Pseudoxanthoma elasticum or ‘PXE’ is a disease affecting many parts of the body. Fibres in the skin, eyes and blood vessels lose their elasticity. When this happens behind the eye, the retina can stretch and become brittle, causing cracks. Blood vessels grow through the cracks and leak, causing scarring of the macula. If you experience sudden distortion or loss of vision, get urgent attention at an eye hospital. Treatment might stop the blood vessels growing. 


Medical treatments

There are no known treatments for most dystrophies yet. However, if you develop CNV (abnormal blood vessels) you may be able to have injections to stop their growth and preserve the sight you have left. If you experience any sudden changes in vision, seek urgent medical advice from an eye hospital. 
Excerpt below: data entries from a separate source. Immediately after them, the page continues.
- dolichyl phosphate [endoplasmic reticulum] + H+ [endoplasmic reticulum] + G00140 [endoplasmic reticulum] + 5.848e-07 prot_A0A0A8L436 [cytoplasm] => dolichyl D-mannosyl phosphate [endoplasmic reticulum] + G00149 [endoplasmic reticulum]. GPI mannosyltransferase 4 (EC 2.4.1.-) (GPI mannosyltransferase IV) (GPI-MT-IV) (reversible) (No1), encoded by A0A0A8L436_9SACH.
- dolichyl D-mannosyl phosphate [endoplasmic reticulum] + G00149 [endoplasmic reticulum] + 5.848e-07 prot_A0A0A8L436 [cytoplasm] => dolichyl phosphate [endoplasmic reticulum] + H+ [endoplasmic reticulum] + G00140 [endoplasmic reticulum]. GPI mannosyltransferase 4 (EC 2.4.1.-) (GPI mannosyltransferase IV) (GPI-MT-IV) (No1), encoded by A0A0A8L436_9SACH.
- Protein asparagine + G00008 => H+ + Dolichyl diphosphate + G00009 in the endoplasmic reticulum. Dolichyl-diphosphooligosaccharide--protein glycosyltransferase subunit STT3 (Oligosaccharyl transferase subunit STT3) (EC 2.4.99.18), encoded by A0A0A8LAU4_9SACH. NOTES: added after new annotation (PR #142)
- H+ + Dolichyl diphosphate + G00009 => Protein asparagine + G00008 in the endoplasmic reticulum. Dolichyl-diphosphooligosaccharide--protein glycosyltransferase subunit STT3 (Oligosaccharyl transferase subunit STT3) (EC 2.4.99.18) (reversible), encoded by A0A0A8LAU4_9SACH. NOTES: added after new annotation (PR #142)
- H2O + G00009 => G00171 + D-glucose in the endoplasmic reticulum. Mannosyl-oligosaccharide glucosidase (EC 3.2.1.106) (Processing A-glucosidase I) (Glucosidase I), encoded by A0A0A8L974_9SACH. NOTES: added after new annotation (PR #142)
- H2O + G00171 => D-glucose + G00010 in the endoplasmic reticulum. Glucosidase 2 subunit alpha (EC 3.2.1.84) (Alpha-glucosidase II subunit alpha) (Glucosidase II subunit alpha) (Reversal of TOR2 lethality protein 2), encoded by A0A0A8LC98_9SACH. NOTES: added after new annotation (PR #142)
- D-glucose + G00010 => H2O + G00171 in the endoplasmic reticulum. Glucosidase 2 subunit alpha (EC 3.2.1.84) (Alpha-glucosidase II subunit alpha) (Glucosidase II subunit alpha) (Reversal of TOR2 lethality protein 2) (reversible), encoded by A0A0A8LC98_9SACH. NOTES: added after new annotation (PR #142)
- G00171 + D-glucose => H2O + G00009 in the endoplasmic reticulum. Mannosyl-oligosaccharide glucosidase (EC 3.2.1.106) (Processing A-glucosidase I) (Glucosidase I) (reversible), encoded by A0A0A8L974_9SACH. NOTES: added after new annotation (PR #142)
- D-glucose + G00011 => H2O + G00010 in the endoplasmic reticulum. Glucosidase 2 subunit alpha (EC 3.2.1.84) (Alpha-glucosidase II subunit alpha) (Glucosidase II subunit alpha) (Reversal of TOR2 lethality protein 2) (reversible), encoded by A0A0A8LC98_9SACH. NOTES: added after new annotation (PR #142)
## Ornithine biosynthesis, glutamate => ornithine (module M00028, complete in this genome)
Step 1: L-Glutamate => N-Acetyl-L-glutamate. Acetyl-CoA + L-Glutamate <=> CoA + N-Acetyl-L-glutamate (R00259, EC 2.3.1.1). Catalysed by glutamate N-acetyltransferase / amino-acid N-acetyltransferase: RGna_00190; N-acetylglutamate synthase: RGna_00185.
Step 2: N-Acetyl-L-glutamate => N-Acetyl-L-glutamate 5-phosphate. ATP + N-Acetyl-L-glutamate <=> ADP + N-Acetyl-L-glutamate 5-phosphate (R02649, EC 2.7.2.8). Catalysed by acetylglutamate kinase: argB (RGna_00195).
Step 3: N-Acetyl-L-glutamate 5-phosphate => N-Acetyl-L-glutamate 5-semialdehyde. N-Acetyl-L-glutamate 5-semialdehyde + Orthophosphate + NADP+ <=> N-Acetyl-L-glutamate 5-phosphate + NADPH + H+ (R03443, EC 1.2.1.38). Catalysed by N-acetyl-gamma-glutamyl-phosphate reductase: RGna_00180.
Step 4: N-Acetyl-L-glutamate 5-semialdehyde => N-Acetylornithine. N-Acetylornithine + 2-Oxoglutarate <=> N-Acetyl-L-glutamate 5-semialdehyde + L-Glutamate (R02283, EC 2.6.1.11). Catalysed by acetylornithine/N-succinyldiaminopimelate aminotransferase: RGna_00200.
Step 5: N-Acetylornithine => L-Ornithine. N-Acetylornithine + L-Glutamate <=> L-Ornithine + N-Acetyl-L-glutamate (R02282, EC 2.3.1.35). Catalysed by glutamate N-acetyltransferase / amino-acid N-acetyltransferase: RGna_00190.

## Pentose phosphate pathway, non-oxidative phase, fructose-6P => ribose-5P (module M00007, complete in this genome)
Step 1: D-Fructose 6-phosphate + D-Glyceraldehyde 3-phosphate <=> D-Erythrose 4-phosphate + D-Xylulose 5-phosphate (R01067, EC 2.2.1.1). Catalysed by transketolase: RGna_10470, RGna_10475, RGna_13265, RGna_13270.
Step 2: D-Erythrose 4-phosphate + D-Fructose 6-phosphate <=> Sedoheptulose 7-phosphate + D-Glyceraldehyde 3-phosphate. Sedoheptulose 7-phosphate + D-Glyceraldehyde 3-phosphate <=> D-Erythrose 4-phosphate + D-Fructose 6-phosphate (R08575, EC 2.2.1.2). Catalysed by transaldolase: fsa (RGna_10480).
Step 3: Sedoheptulose 7-phosphate + D-Glyceraldehyde 3-phosphate <=> D-Ribose 5-phosphate + D-Xylulose 5-phosphate (R01641, EC 2.2.1.1). Catalysed by transketolase: RGna_10470, RGna_10475, RGna_13265, RGna_13270.
Step 4: D-Xylulose 5-phosphate <=> D-Ribulose 5-phosphate. D-Ribulose 5-phosphate <=> D-Xylulose 5-phosphate (R01529, EC 5.1.3.1). Catalysed by ribulose-phosphate 3-epimerase: RGna_06265, RGna_11470.
Step 5: D-Ribulose 5-phosphate <=> D-Ribose 5-phosphate. D-Ribose 5-phosphate <=> D-Ribulose 5-phosphate (R01056, EC 5.3.1.6). Catalysed by ribose 5-phosphate isomerase B: rpiB (RGna_08780).

## Proline biosynthesis, glutamate => proline (module M00015, complete in this genome)
Step 1: L-Glutamate => L-Glutamyl 5-phosphate. ATP + L-Glutamate <=> ADP + L-Glutamyl 5-phosphate (R00239, EC 2.7.2.11). Catalysed by glutamate 5-kinase: proB (RGna_00170).
Step 2: L-Glutamyl 5-phosphate => L-Glutamate 5-semialdehyde. L-Glutamate 5-semialdehyde + Orthophosphate + NADP+ <=> L-Glutamyl 5-phosphate + NADPH + H+ (R03313, EC 1.2.1.41). Catalysed by glutamate-5-semialdehyde dehydrogenase: RGna_00175.
Step 3: L-Glutamate 5-semialdehyde => (S)-1-Pyrroline-5-carboxylate. L-Glutamate 5-semialdehyde <=> (S)-1-Pyrroline-5-carboxylate + H2O (R03314). Non-enzymatic.
Step 4: (S)-1-Pyrroline-5-carboxylate => L-Proline. L-Proline + NADP+ <=> (S)-1-Pyrroline-5-carboxylate + NADPH + H+ (R01251, EC 1.5.1.2). Catalysed by pyrroline-5-carboxylate reductase: RGna_12580.
* L-Histidinol phosphate <=> L-Histidinol. L-Histidinol phosphate + H2O <=> L-Histidinol + Orthophosphate (R03013, EC 3.1.3.15). Catalysed by histidinol-phosphatase (PHP family): ACPVTF_11595.
* L-Histidinol <=> L-Histidinal. L-Histidinol + NAD+ <=> L-Histidinal + NADH + H+ (R03012, EC 1.1.1.23). Catalysed by histidinol dehydrogenase: hisD (ACPVTF_16775).
* L-Histidinal <=> L-Histidine. L-Histidinal + H2O + NAD+ <=> L-Histidine + NADH + H+ (R01163, EC 1.1.1.23). Catalysed by histidinol dehydrogenase: hisD.
* Uroporphyrinogen III <=> Coproporphyrinogen III. Uroporphyrinogen III <=> Coproporphyrinogen III + 4 CO2 (R03197, EC 4.1.1.37). Catalysed by uroporphyrinogen decarboxylase: hemE (ACPVTF_03880).
* Glycine <=> Ammonia. Glycine + Tetrahydrofolate + NAD+ <=> 5,10-Methylenetetrahydrofolate + Ammonia + CO2 + NADH + H+ (R01221, EC 1.4.1.27). Catalysed by dihydrolipoyl dehydrogenase: lpdA (ACPVTF_06040), lpdA (ACPVTF_12170); glycine cleavage system T protein (aminomethyltransferase): gcvT (ACPVTF_12430).
* 5-Amino-6-(1-D-ribitylamino)uracil + L-3,4-Dihydroxybutan-2-one 4-phosphate <=> 6,7-Dimethyl-8-(D-ribityl)lumazine. 5-Amino-6-(1-D-ribitylamino)uracil + L-3,4-Dihydroxybutan-2-one 4-phosphate <=> 6,7-Dimethyl-8-(D-ribityl)lumazine + 2 H2O + Orthophosphate (R04457, EC 2.5.1.78). Catalysed by 6,7-dimethyl-8-ribityllumazine synthase: ribE (ACPVTF_11775).
* 6,7-Dimethyl-8-(D-ribityl)lumazine <=> Riboflavin. 2 6,7-Dimethyl-8-(D-ribityl)lumazine <=> Riboflavin + 5-Amino-6-(1-D-ribitylamino)uracil (R00066, EC 2.5.1.9). Catalysed by riboflavin synthase: ribE (ACPVTF_11785).
* 1-Deoxy-D-xylulose 5-phosphate <=> 2-C-Methyl-D-erythritol 4-phosphate. 2-C-Methyl-D-erythritol 4-phosphate + NADP+ <=> 1-Deoxy-D-xylulose 5-phosphate + NADPH + H+ (R05688, EC 1.1.1.267). Catalysed by 1-deoxy-D-xylulose-5-phosphate reductoisomerase: dxr (ACPVTF_07045).
* 2-C-Methyl-D-erythritol 2,4-cyclodiphosphate <=> 1-Hydroxy-2-methyl-2-butenyl 4-diphosphate. 2-C-Methyl-D-erythritol 2,4-cyclodiphosphate + 2 Reduced ferredoxin <=> 1-Hydroxy-2-methyl-2-butenyl 4-diphosphate + H2O + 2 Oxidized ferredoxin (R08689, EC 1.17.7.1). Catalysed by (E)-4-hydroxy-3-methylbut-2-enyl-diphosphate synthase: ispG (ACPVTF_12615).
* 2-C-Methyl-D-erythritol 2,4-cyclodiphosphate <=> 1-Hydroxy-2-methyl-2-butenyl 4-diphosphate. 1-Hydroxy-2-methyl-2-butenyl 4-diphosphate + H2O + Oxidized flavodoxin <=> 2-C-Methyl-D-erythritol 2,4-cyclodiphosphate + Reduced flavodoxin (R10859, EC 1.17.7.3). Catalysed by (E)-4-hydroxy-3-methylbut-2-enyl-diphosphate synthase: ispG.
* L-Methionine <=> S-Adenosyl-L-methionine. Orthophosphate + Diphosphate + S-Adenosyl-L-methionine <=> ATP + L-Methionine + H2O (R00177, EC 2.5.1.6). Catalysed by S-adenosylmethionine synthetase: metK (ACPVTF_14595).
* 4-Phospho-L-aspartate <=> L-Aspartate 4-semialdehyde. L-Aspartate 4-semialdehyde + Orthophosphate + NADP+ <=> 4-Phospho-L-aspartate + NADPH + H+ (R02291, EC 1.2.1.11). Catalysed by aspartate-semialdehyde dehydrogenase: asd (ACPVTF_07145).
* (2S,4S)-4-Hydroxy-2,3,4,5-tetrahydrodipicolinate <=> 2,3,4,5-Tetrahydrodipicolinate. 2,3,4,5-Tetrahydrodipicolinate + NAD+ + H2O <=> (2S,4S)-4-Hydroxy-2,3,4,5-tetrahydrodipicolinate + NADH + H+ (R04198, EC 1.17.1.8). Catalysed by 4-hydroxy-tetrahydrodipicolinate reductase: dapB (ACPVTF_11280).
* (2S,4S)-4-Hydroxy-2,3,4,5-tetrahydrodipicolinate <=> 2,3,4,5-Tetrahydrodipicolinate. 2,3,4,5-Tetrahydrodipicolinate + NADP+ + H2O <=> (2S,4S)-4-Hydroxy-2,3,4,5-tetrahydrodipicolinate + NADPH + H+ (R04199, EC 1.17.1.8). Catalysed by 4-hydroxy-tetrahydrodipicolinate reductase: dapB.
* LL-2,6-Diaminoheptanedioate <=> meso-2,6-Diaminoheptanedioate (R02735, EC 5.1.1.7). Catalysed by diaminopimelate epimerase: dapF (ACPVTF_03320).
* 2-Dehydro-3-deoxy-D-arabino-heptonate 7-phosphate <=> 3-Dehydroquinate. 2-Dehydro-3-deoxy-D-arabino-heptonate 7-phosphate <=> 3-Dehydroquinate + Orthophosphate (R03083, EC 4.2.3.4). Catalysed by 3-dehydroquinate synthase: aroB (ACPVTF_11385).
* Chorismate <=> Anthranilate. Chorismate + Ammonia <=> Anthranilate + Pyruvate + H2O (R00985, EC 4.1.3.27). Catalysed by anthranilate synthase component I: trpE (ACPVTF_11375).
* Chorismate <=> Anthranilate. Chorismate + L-Glutamine <=> Anthranilate + Pyruvate + L-Glutamate (R00986, EC 4.1.3.27). Catalysed by anthranilate synthase component I: trpE.
* L-Aspartate <=> beta-Alanine. L-Aspartate <=> beta-Alanine + CO2 (R00489, EC 4.1.1.11). Catalysed by aspartate 1-decarboxylase: panD (ACPVTF_11240).
* (R)-Pantoate + beta-Alanine <=> Pantothenate. ATP + (R)-Pantoate + beta-Alanine <=> AMP + Diphosphate + Pantothenate (R02473, EC 6.3.2.1). Catalysed by pantoate--beta-alanine ligase: panC (ACPVTF_11245).
* L-Homoserine <=> O-Phospho-L-homoserine. ATP + L-Homoserine <=> ADP + O-Phospho-L-homoserine (R01771, EC 2.7.1.39). Catalysed by homoserine kinase: thrB (ACPVTF_03295).
* D-Glucose 1-phosphate <=> dTDP-glucose. dTTP + D-Glucose 1-phosphate <=> Diphosphate + dTDP-glucose (R02328, EC 2.7.7.24). Catalysed by glucose-1-phosphate thymidylyltransferase: rfbA (ACPVTF_17420).
* Phenylpyruvate <=> L-Phenylalanine. L-Phenylalanine + 2-Oxoglutarate <=> Phenylpyruvate + L-Glutamate (R00694, EC 2.6.1.9). Catalysed by histidinol-phosphate aminotransferase: hisC.
* alpha-Isopropylmalate <=> 2-Isopropylmaleate. alpha-Isopropylmalate <=> 2-Isopropylmaleate + H2O (R03968, EC 4.2.1.33). Catalysed by 3-isopropylmalate/(R)-2-methylmalate dehydratase small subunit: leuD (ACPVTF_13605).
* (2R,3S)-3-Isopropylmalate <=> 2-Isopropylmaleate. (2R,3S)-3-Isopropylmalate <=> 2-Isopropylmaleate + H2O (R04001, EC 4.2.1.33). Catalysed by 3-isopropylmalate/(R)-2-methylmalate dehydratase small subunit: leuD.
* (2R,3S)-3-Isopropylmalate <=> (2S)-2-Isopropyl-3-oxosuccinate. (2R,3S)-3-Isopropylmalate + NAD+ <=> (2S)-2-Isopropyl-3-oxosuccinate + NADH + H+ (R04426, EC 1.1.1.85). Catalysed by 3-isopropylmalate dehydrogenase: leuB (ACPVTF_13615).
* Acetyl-CoA <=> Malonyl-CoA. ATP + Acetyl-CoA + HCO3- <=> ADP + Orthophosphate + Malonyl-CoA (R00742, EC 6.4.1.2). Catalysed by acetyl-CoA carboxylase, biotin carboxylase subunit: accC (ACPVTF_12275); acetyl-CoA carboxylase carboxyl transferase subunit beta: accD (ACPVTF_14075).
* Propanoyl-CoA + Acetyl-CoA <=> 2-Methylacetoacetyl-CoA. Propanoyl-CoA + Acetyl-CoA <=> CoA + 2-Methylacetoacetyl-CoA (R00927, EC 2.3.1.16). Catalysed by acetyl-CoA acyltransferase: ACPVTF_03030.
* Acetaldehyde <=> Acetate. Acetaldehyde + NADP+ + H2O <=> Acetate + NADPH + H+ (R00711, EC 1.2.1.-). Catalysed by aldehyde dehydrogenase: adh (ACPVTF_17530).
* Malonyl-CoA <=> Dodecanoyl-[acyl-carrier protein]. Malonyl-CoA + Acetyl-CoA <=> Dodecanoyl-[acyl-carrier protein] (R11671). Catalysed by enoyl-[acyl-carrier protein] reductase I: fabI (ACPVTF_04995).
* Pyruvate <=> Phosphoenolpyruvate. ATP + Pyruvate <=> ADP + Phosphoenolpyruvate (R00200, EC 2.7.1.40). Catalysed by pyruvate kinase: pyk (ACPVTF_14060).
* Pyruvate <=> Acetyl-CoA. Pyruvate + CoA + NAD+ <=> Acetyl-CoA + CO2 + NADH + H+ (R00209, EC 1.2.1.104). Catalysed by pyruvate dehydrogenase E1 component subunit alpha: pdhA (ACPVTF_06025); dihydrolipoyl dehydrogenase: lpdA.
* Sinapyl alcohol <=> Syringyl lignin (R03919, EC 1.11.1.21). Catalysed by catalase-peroxidase: katG (ACPVTF_09615).
* L-Tyrosine <=> 3-(4-Hydroxyphenyl)pyruvate. L-Tyrosine + 2-Oxoglutarate <=> 3-(4-Hydroxyphenyl)pyruvate + L-Glutamate (R00734, EC 2.6.1.9). Catalysed by histidinol-phosphate aminotransferase: hisC.
* Coniferyl alcohol <=> Guaiacyl lignin (R02596, EC 1.11.1.21). Catalysed by catalase-peroxidase: katG.
* 4-Coumaryl alcohol <=> p-Hydroxyphenyl lignin (R04007, EC 1.11.1.21). Catalysed by catalase-peroxidase: katG.
* 2-Oxoglutarate <=> Succinyl-CoA. 2-Oxoglutarate + CoA + NAD+ <=> Succinyl-CoA + CO2 + NADH + H+ (R08549, EC 1.2.1.105). Catalysed by dihydrolipoyl dehydrogenase: lpdA; 2-oxoglutarate dehydrogenase E2 component (dihydrolipoamide succinyltransferase): odhB (ACPVTF_05810).
* L-Glutamate <=> 2-Oxoglutarate. 2 L-Glutamate + NADP+ <=> L-Glutamine + 2-Oxoglutarate + NADPH + H+ (R00114, EC 1.4.1.13). Catalysed by glutamate synthase (NADPH) large chain: gltB (ACPVTF_10825).
* L-Glutamate <=> L-Glutamyl 5-phosphate. ATP + L-Glutamate <=> ADP + L-Glutamyl 5-phosphate (R00239, EC 2.7.2.11). Catalysed by glutamate 5-kinase: proB (ACPVTF_08365).
* N-Acetyl-L-glutamate <=> N-Acetyl-L-glutamate 5-phosphate. ATP + N-Acetyl-L-glutamate <=> ADP + N-Acetyl-L-glutamate 5-phosphate (R02649, EC 2.7.2.8). Catalysed by acetylglutamate kinase: argB (ACPVTF_04780).
* Uroporphyrinogen I <=> Coproporphyrinogen I. Uroporphyrinogen I <=> Coproporphyrinogen I + 4 CO2 (R04972, EC 4.1.1.37). Catalysed by uroporphyrinogen decarboxylase: hemE.
* Heme <=> Heme O. Heme + H2O + trans,trans-Farnesyl diphosphate <=> Heme O + Diphosphate (R07411, EC 2.5.1.141). Catalysed by heme o synthase: cyoE (ACPVTF_06145).
* 3-Phospho-D-glycerate <=> 3-Phospho-D-glyceroyl phosphate. ATP + 3-Phospho-D-glycerate <=> ADP + 3-Phospho-D-glyceroyl phosphate (R01512, EC 2.7.2.3). Catalysed by phosphoglycerate kinase: ACPVTF_16680.
* L-Serine <=> Pyruvate. L-Serine <=> Pyruvate + Ammonia (R00220, EC 4.3.1.19). Catalysed by threonine dehydratase: ilvA (ACPVTF_09270).
* O-Phospho-L-serine <=> 3-Phosphonooxypyruvate. O-Phospho-L-serine + 2-Oxoglutarate <=> 3-Phosphonooxypyruvate + L-Glutamate (R04173, EC 2.6.1.52). Catalysed by phosphoserine aminotransferase: serC (ACPVTF_03820).
* L-Cystathionine <=> L-Homocysteine. L-Cystathionine + H2O <=> L-Homocysteine + Ammonia + Pyruvate (R01286, EC 4.4.1.13). Catalysed by cysteine-S-conjugate beta-lyase: metC (ACPVTF_05125).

What can I do to look after my eyes?

Visit your optician at least every two years for a general eye test.

  • Don’t smoke.
  • Maintain a healthy weight and blood pressure.
  • Wear lenses which block UV and blue light, particularly in bright sunlight. Blue block filters also reduce glare.
  • Wear a hat with a wide brim or visor to shade eyes from direct sunlight.
  • Limit alcohol intake to recommended levels.
  • Eat lots of fruit and green, leafy vegetables.

Low vision aids, lighting and technology

A number of tools and devices can help people with Juvenile Macular Dystrophy  carry out daily activities and maintain their independence. Low Vision Aids can be helpful for many daily tasks and range from simple Magnifying Glasses with Lights to Electronic and Video Magnifiers.